Even though the week started on a down note, the S&P500 finished the week strongly by recording big gains on Thursday and Friday. The result was a third week of consecutive gains for this large cap index which closed up another 1.1%. Stock market volatility dipped, but only slightly, suggesting that investors and traders are still worried about potential price drops in the near term. And volume, during the week when prices rose, fell back somewhat, and this suggests that investors are not jumping back into the stock market with both feet.
Back in the real world, on Main Street, there wasn’t a lot of news to report. The labor market conditions index fell much more than in the prior month. And export prices also continued to slide backwards, which is bad for corporate profits. On the positive side, wholesale trade came in stronger than expected. And initial jobless claims fell back more than economists had projected.
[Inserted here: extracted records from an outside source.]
  an alpha-D-Man-(1->3)-beta-D-Man-(1->4)-beta-D-GlcNAc-(1->4)-alpha-D-GlcNAc-diphospho-di-trans,poly-cis-dolichol + GDP-alpha-D-mannose = an alpha-D-Man-(1->3)-[alpha-D-Man-(1->6)]-beta-D-Man-(1->4)-beta-D-GlcNAc-(1->4)-alpha-D-GlcNAc-diphospho-di-trans,poly-cis-dolichol + GDP + H(+) [RHEA:29519]
  an alpha-D-Man-(1->6)-beta-D-Man-(1->4)-beta-D-GlcNAc-(1->4)-alpha-D-GlcNAc-diphospho-di-trans,poly-cis-dolichol + GDP-alpha-D-mannose = an alpha-D-Man-(1->3)-[alpha-D-Man-(1->6)]-beta-D-Man-(1->4)-beta-D-GlcNAc-(1->4)-alpha-D-GlcNAc-diphospho-di-trans,poly-cis-dolichol + GDP + H(+) [RHEA:79027]
  a beta-D-Man-(1->4)-beta-D-GlcNAc-(1->4)-alpha-D-GlcNAc-diphospho-di-trans,poly-cis-dolichol + GDP-alpha-D-mannose = an alpha-D-Man-(1->6)-beta-D-Man-(1->4)-beta-D-GlcNAc-(1->4)-alpha-D-GlcNAc-diphospho-di-trans,poly-cis-dolichol + GDP + H(+) [RHEA:79023]
Member: GDP-Man:Man3GlcNAc2-PP-dolichol alpha-1,2-mannosyltransferase (EC 2.4.1.131). Genes: Alg11 (HALSEN_R02457, A0A851YUH2)
  an alpha-D-Man-(1->3)-[alpha-D-Man-(1->6)]-beta-D-Man-(1->4)-beta-D-GlcNAc-(1->4)-alpha-D-GlcNAc-diphospho-di-trans,poly-cis-dolichol + 2 GDP-alpha-D-mannose = an alpha-D-Man-(1->2)-alpha-D-Man-(1->2)-alpha-D-Man-(1->3)-[alpha-D-Man-(1->6)]-beta-D-Man-(1->4)-beta-D-GlcNAc-(1->4)-alpha-D-GlcNAc-diphospho-di-trans,poly-cis-dolichol + 2 GDP + 2 H(+) [RHEA:29523]
Member: dolichyl-P-Man:Man5GlcNAc2-PP-dolichol alpha-1,3-mannosyltransferase (EC 2.4.1.258). Genes: Alg3 (HALSEN_R12723, A0A851Z6S6)
  an alpha-D-Man-(1->2)-alpha-D-Man-(1->2)-alpha-D-Man-(1->3)-[alpha-D-Man-(1->6)]-beta-D-Man-(1->4)-beta-D-GlcNAc-(1->4)-alpha-D-GlcNAc-diphospho-di-trans,poly-cis-dolichol + a di-trans,poly-cis-dolichyl beta-D-mannosyl phosphate = an alpha-D-Man-(1->2)-alpha-D-Man-(1->2)-alpha-D-Man-(1->3)-[alpha-D-Man-(1->3)-alpha-D-Man-(1->6)]-beta-D-Man-(1->4)-beta-D-GlcNAc-(1->4)-alpha-D-GlcNAc-diphospho-di-trans,poly-cis-dolichol + a di-trans,poly-cis-dolichyl phosphate + H(+) [RHEA:29527]
Member: dolichyl-P-Man:Man7GlcNAc2-PP-dolichol alpha-1,6-mannosyltransferase (EC 2.4.1.260). Genes: Alg12 (HALSEN_R03192, A0A851Z4B9)
  an alpha-D-Man-(1->2)-alpha-D-Man-(1->2)-alpha-D-Man-(1->3)-[alpha-D-Man-(1->2)-alpha-D-Man-(1->3)-alpha-D-Man-(1->6)]-beta-D-Man-(1->4)-beta-D-GlcNAc-(1->4)-alpha-D-GlcNAc-diphospho-di-trans,poly-cis-dolichol + a di-trans,poly-cis-dolichyl beta-D-mannosyl phosphate = an alpha-D-Man-(1->2)-alpha-D-Man-(1->2)-alpha-D-Man-(1->3)-[alpha-D-Man-(1->2)-alpha-D-Man-(1->3)-[alpha-D-Man-(1->6)]-alpha-D-Man-(1->6)]-beta-D-Man-(1->4)-beta-D-GlcNAc-(1->4)-alpha-D-GlcNAc-diphospho-di-trans,poly-cis-dolichol + a di-trans,poly-cis-dolichyl phosphate + H(+) [RHEA:29535]
Member: glucosylceramide beta-1,4-galactosyltransferase (EC 2.4.1.274). Genes: B4galt5 (HALSEN_R00051, A0A851YHL7), B4galt6 (HALSEN_R03041, A0A851YL70)
  a beta-D-glucosyl-(1<->1')-N-acylsphing-4-enine + UDP-alpha-D-galactose = a beta-D-Gal-(1->4)-beta-D-Glc-(1<->1)-Cer(d18:1(4E)) + UDP + H(+) [RHEA:31495]
Member: protein O-mannose beta-1,4-N-acetylglucosaminyltransferase (EC 2.4.1.312). Genes: Pomgnt2 (HALSEN_R07103, A0A851ZJB4)
  3-O-(alpha-D-mannosyl)-L-threonyl-[protein] + UDP-N-acetyl-alpha-D-glucosamine = 3-O-(N-acetyl-beta-D-glucosaminyl-(1->4)-alpha-D-mannosyl)-L-threonyl-[protein] + UDP + H(+) [RHEA:37663]
Member: polypeptide N-acetylgalactosaminyltransferase (EC 2.4.1.41). Genes: Galnt10 (HALSEN_R07326, A0A851YDG6), Galnt3 (HALSEN_R01542, A0A851YF66), Galnt16 (HALSEN_R03359, A0A851YJI9), Galnt14 (HALSEN_R12113, A0A851YLU8), Galnt2 (HALSEN_R13943, A0A851YPD3), Galntl6 (HALSEN_R11712, A0A851YPZ9), Galnt7 (HALSEN_R11715, A0A851YSW8), Galnt6 (HALSEN_R11686, A0A851Z7N6), Galnt11 (HALSEN_R01153, A0A851ZGU9)
  L-threonyl-[protein] + UDP-N-acetyl-alpha-D-galactosamine = a 3-O-[N-acetyl-alpha-D-galactosaminyl]-L-threonyl-[protein] + UDP + H(+) [RHEA:52424]
  L-seryl-[protein] + UDP-N-acetyl-alpha-D-galactosamine = a 3-O-[N-acetyl-alpha-D-galactosaminyl]-L-seryl-[protein] + UDP + H(+) [RHEA:23956]
Member: ditrans,polycis-polyprenyl diphosphate synthase [(2E,6E)-farnesyl diphosphate specific] (EC 2.5.1.87). Genes: Nus1 (HALSEN_R12197, A0A851YWE6)
  n isopentenyl diphosphate + (2E,6E)-farnesyl diphosphate = a di-trans,poly-cis-polyprenyl diphosphate + n diphosphate [RHEA:53008]
Member: D-ribitol-5-phosphate cytidylyltransferase (EC 2.7.7.40). Genes: Ispd (HALSEN_R06835, A0A851YKS0)
  D-ribose 5-phosphate + CTP + H(+) = CDP-D-ribose + diphosphate [RHEA:53872]
  D-ribitol 5-phosphate + CTP + H(+) = CDP-L-ribitol + diphosphate [RHEA:12456]
  D-ribulose 5-phosphate + CTP + H(+) = CDP-D-ribulose + diphosphate [RHEA:53612]
Member. Genes: Pomgnt1 (HALSEN_R13633, A0A851YVU7)
  3-O-(alpha-D-mannosyl)-L-threonyl-[protein] + UDP-N-acetyl-alpha-D-glucosamine = 3-O-(N-acetyl-beta-D-glucosaminyl-(1->2)-alpha-D-mannosyl)-L-threonyl-[protein] + UDP + H(+) [RHEA:54128]
Member. Genes: Fut7 (HALSEN_R05112, A0A851ZFB2)
  an N-acetyl-alpha-neuraminyl-(2->3)-beta-D-galactosyl-(1->4)-N-acetyl-beta-D-glucosaminyl derivative + GDP-beta-L-fucose = an alpha-Neu5Ac-(2->3)-beta-D-Gal-(1->4)-[alpha-L-Fuc-(1->3)]-beta-D-GlcNAc derivative + GDP + H(+) [RHEA:56076]
Member: 4-galactosyl-N-acetylglucosaminide 3-alpha-L-fucosyltransferase (EC 2.4.1.152); 3-galactosyl-N-acetylglucosaminide 4-alpha-L-fucosyltransferase (EC 2.4.1.65). Genes: Fut3 (HALSEN_R08568, A0A851Z8I2)
  an N-acetyl-alpha-neuraminyl-(2->3)-beta-D-galactosyl-(1->4)-N-acetyl-beta-D-glucosaminyl derivative + GDP-beta-L-fucose = an alpha-Neu5Ac-(2->3)-beta-D-Gal-(1->4)-[alpha-L-Fuc-(1->3)]-beta-D-GlcNAc derivative + GDP + H(+) [RHEA:56076]
  a beta-D-galactosyl-(1->4)-N-acetyl-beta-D-glucosaminyl derivative + GDP-beta-L-fucose = a beta-D-galactosyl-(1->4)-[alpha-L-fucosyl-(1->3)]-N-acetyl-beta-D-glucosaminyl derivative + GDP + H(+) [RHEA:14257]
  an alpha-Neu5Ac-(2->3)-beta-D-Gal-(1->4)-beta-D-GlcNAc-(1->3)-beta-D-Gal-(1->4)-[alpha-L-Fuc-(1->3)]-beta-D-GlcNAc derivative + GDP-beta-L-fucose = an alpha-Neu5Ac-(2->3)-beta-D-Gal-(1->4)-[alpha-L-Fuc-(1->3)]-beta-D-GlcNAc-(1->3)-beta-D-Gal-(1->4)-[alpha-L-Fuc-(1->3)]-beta-D-GlcNAc derivative + GDP + H(+) [RHEA:52864]
  beta-D-galactosyl-(1->4)-N-acetyl-D-glucosamine + GDP-beta-L-fucose = beta-D-galactosyl-(1->4)-[alpha-L-fucosyl-(1->3)]-N-acetyl-D-glucosamine + GDP + H(+) [RHEA:62824]
  a beta-D-galactosyl-(1->3)-N-acetyl-beta-D-glucosaminyl derivative + GDP-beta-L-fucose = a beta-D-galactosyl-(1->3)-[alpha-L-fucosyl-(1->4)]-N-acetyl-beta-D-glucosaminyl derivative + GDP + H(+) [RHEA:23628]
  an alpha-Neu5Ac-(2->3)-beta-D-Gal-(1->3)-D-GlcNAc derivative + GDP-beta-L-fucose = an alpha-Neu5Ac-(2->3)-beta-D-Gal-(1->3)-[alpha-L-Fuc-(1->4)]-beta-D-GlcNAc derivative + GDP + H(+) [RHEA:62904]
Member: 4-galactosyl-N-acetylglucosaminide 3-alpha-L-fucosyltransferase (EC 2.4.1.152). Genes: Fut9 (HALSEN_R14915, A0A851Z659)
  an N-acetyl-alpha-neuraminyl-(2->3)-beta-D-galactosyl-(1->4)-N-acetyl-beta-D-glucosaminyl derivative + GDP-beta-L-fucose = an alpha-Neu5Ac-(2->3)-beta-D-Gal-(1->4)-[alpha-L-Fuc-(1->3)]-beta-D-GlcNAc derivative + GDP + H(+) [RHEA:56076]
  a beta-D-galactosyl-(1->4)-N-acetyl-beta-D-glucosaminyl derivative + GDP-beta-L-fucose = a beta-D-galactosyl-(1->4)-[alpha-L-fucosyl-(1->3)]-N-acetyl-beta-D-glucosaminyl derivative + GDP + H(+) [RHEA:14257]
  an alpha-Neu5Ac-(2->3)-beta-D-Gal-(1->4)-beta-D-GlcNAc-(1->3)-beta-D-Gal-(1->4)-beta-D-GlcNAc derivative + GDP-beta-L-fucose = an alpha-Neu5Ac-(2->3)-beta-D-Gal-(1->4)-beta-D-GlcNAc-(1->3)-beta-D-Gal-(1->4)-[alpha-L-Fuc-(1->3)]-beta-D-GlcNAc derivative + GDP + H(+) [RHEA:68044]
  a neolactoside nLc4Cer + GDP-beta-L-fucose = a neolactoside III(3)-alpha-Fuc-nLc4Cer + GDP + H(+) [RHEA:48376]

But keep in mind that of all major economic indicators, most job reports are lagging indicators in terms of predicting recessions. They tend to be at their strongest levels just as recessions are about to begin.
In terms of technical analysis, the picture for the S&P500 suddenly becomes very interesting. Now that a big chunk of the losses from January and February have been reversed, the question becomes—will the rally continue further and lead to new all-time highs, or will it sputter now that the traditional resistance levels are being reached (for example, the 200 day moving average is now directly overhead and will be an area where many stock holders look to sell in order to get out of formerly losing positions that were added in December).